MARCH 27 — The world has long fixated on the Strait of Hormuz as the ultimate geopolitical chokepoint. And for good reason. Roughly a fifth of global oil flows through that narrow artery, making it a perennial flashpoint in times of war.
Yet to focus solely on Hormuz is to misunderstand the fragility of globalisation itself.
The real story is far more unsettling: the global trading system is not anchored by resilience, but by a series of narrow, vulnerable passages — each capable of disrupting the entire world economy.
The war in the Middle East has merely exposed what was always there. Globalisation, for all its sophistication, runs through bottlenecks.
From the Strait of Malacca to the Bab el-Mandeb, from the Panama Canal to Hormuz, the modern world economy depends on a handful of maritime corridors that are geographically narrow but economically vast.
These choke points are not just physical passages; they are pressure points.
They are where geopolitics, climate change, insurance markets, and military strategy intersect in ways that can amplify disruption far beyond their size.
When even one of these arteries is constricted — whether by conflict, drought, or piracy — the consequences ripple across continents.
We saw this when drought limited traffic through the Panama Canal.
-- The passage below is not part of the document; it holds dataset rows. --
Pyridoxal phosphate <=> Pyridoxamine phosphate. Pyridoxamine phosphate + H2O + Oxygen <=> Pyridoxal phosphate + Ammonia + Hydrogen peroxide (R00277, EC 1.4.3.5). Catalysed by pyridoxamine 5'-phosphate oxidase: PAS_chr1-1_0448, PAS_chr4_0981.
Pyridoxamine phosphate <=> Pyridoxamine. ATP + Pyridoxamine <=> ADP + Pyridoxamine phosphate (R02493, EC 2.7.1.35). Catalysed by pyridoxine kinase: PAS_chr1-4_0144, PAS_chr2-1_0273.
D-Gluconic acid <=> 6-Phospho-D-gluconate. ATP + D-Gluconic acid <=> ADP + 6-Phospho-D-gluconate (R01737, EC 2.7.1.12). Catalysed by gluconokinase: PAS_chr1-4_0669.
O-Phospho-L-serine <=> L-Cysteine. O-Phospho-L-serine + Hydrogen sulfide <=> L-Cysteine + Orthophosphate (R07274, EC 2.5.1.47). Catalysed by cysteine synthase: PAS_chr1-3_0273, PAS_chr2-1_0862.
Thiamine <=> 5-(2-Hydroxyethyl)-4-methylthiazole + 4-Amino-5-hydroxymethyl-2-methylpyrimidine. Thiamine + H2O <=> 4-Amino-5-hydroxymethyl-2-methylpyrimidine + 5-(2-Hydroxyethyl)-4-methylthiazole + H+ (R02133, EC 3.5.99.2). Catalysed by hydroxymethylpyrimidine/phosphomethylpyrimidine kinase / thiaminase: PAS_chr1-4_0141, PAS_chr3_0842.
4-Amino-5-aminomethyl-2-methylpyrimidine <=> 4-Amino-5-hydroxymethyl-2-methylpyrimidine. 4-Amino-5-aminomethyl-2-methylpyrimidine + H2O <=> 4-Amino-5-hydroxymethyl-2-methylpyrimidine + Ammonia (R09993, EC 3.5.99.2). Catalysed by hydroxymethylpyrimidine/phosphomethylpyrimidine kinase / thiaminase: PAS_chr1-4_0141, PAS_chr3_0842.
Androstenedione <=> 5alpha-Androstane-3,17-dione. 5alpha-Androstane-3,17-dione + NADP+ <=> Androstenedione + NADPH + H+ (R10242, EC 1.3.1.22). Catalysed by 3-oxo-5-alpha-steroid 4-dehydrogenase 3 / polyprenol reductase: PAS_chr1-4_0673.
Estrone <=> Estradiol-17beta. Estradiol-17beta + NAD+ <=> Estrone + NADH + H+ (R02352, EC 1.1.1.62). Catalysed by 17beta-estradiol 17-dehydrogenase / very-long-chain 3-oxoacyl-CoA reductase: PAS_chr4_0368.
Estriol <=> 16alpha-Hydroxyestrone. Estriol + NAD+ <=> 16alpha-Hydroxyestrone + NADH + H+ (R04681, EC 1.1.1.62). Catalysed by 17beta-estradiol 17-dehydrogenase / very-long-chain 3-oxoacyl-CoA reductase: PAS_chr4_0368.
Estriol <=> 16alpha-Hydroxyestrone. Estriol + NADP+ <=> 16alpha-Hydroxyestrone + NADPH + H+ (R04682, EC 1.1.1.62). Catalysed by 17beta-estradiol 17-dehydrogenase / very-long-chain 3-oxoacyl-CoA reductase: PAS_chr4_0368.
Estrone <=> Estradiol-17beta. Estradiol-17beta + NADP+ <=> Estrone + NADPH + H+ (R02353, EC 1.1.1.62). Catalysed by 17beta-estradiol 17-dehydrogenase / very-long-chain 3-oxoacyl-CoA reductase: PAS_chr4_0368.
dTMP <=> dTDP. dTDP + H2O <=> dTMP + Orthophosphate (R02092, EC 3.6.1.5). Catalysed by Golgi apyrase: PAS_chr1-1_0063, PAS_chr2-2_0017.
dTDP <=> dTTP. dTTP + H2O <=> dTDP + Orthophosphate (R02095, EC 3.6.1.5). Catalysed by Golgi apyrase: PAS_chr1-1_0063, PAS_chr2-2_0017.
dTTP <=> dTMP. dTTP + H2O <=> dTMP + Diphosphate (R11323, EC 3.6.1.-). Catalysed by nucleoside triphosphate pyrophosphatase: PAS_chr4_0378.
Thymidine <=> dTMP. dTMP + H2O <=> Thymidine + Orthophosphate (R01569, EC 3.1.3.5). Catalysed by 5'/3'-nucleotidase: PAS_chr2-1_0685.
Biotin <=> Biotinyl-5'-AMP. ATP + Biotin <=> Diphosphate + Biotinyl-5'-AMP (R01074, EC 6.3.4.10, 6.3.4.11, 6.3.4.15, 6.3.4.9). Catalysed by biotin---protein ligase: PAS_chr3_0569.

We saw it again when attacks in the Red Sea disrupted shipping through Bab el-Mandeb.
Each event forced vessels to reroute, increasing costs, delaying deliveries, and ultimately feeding global inflation.
In other words, the global economy does not break all at once. It frays at its edges — at its narrowest points.
The Strait of Hormuz is therefore not unique. It is simply the most visible. What makes the current moment particularly dangerous is that multiple choke points are under simultaneous stress.
The Middle East conflict threatens Hormuz. Instability in Yemen affects Bab el-Mandeb. Climate change continues to reduce water levels in the Panama Canal.
Similarly, the Strait of Malacca — through which a substantial portion of East Asia’s energy imports pass — remains one of the busiest and most strategically sensitive waterways in the world.
This convergence is unprecedented in recent decades.
It means that the global trading system is no longer facing isolated shocks, but compounding ones. The implications are profound.
First, inflation is no longer a temporary phenomenon. When shipping routes are disrupted, transport costs rise. When transport costs rise, the price of everything — from fuel to food to fertilisers — follows.
This is especially critical for countries dependent on imported inputs, including agricultural commodities and industrial materials. Second, insurance markets have become silent arbiters of global trade.
When insurers withdraw war-risk coverage, shipping effectively stops — even if the waterway itself remains physically open. This “financial blockade” can be as powerful as any military one.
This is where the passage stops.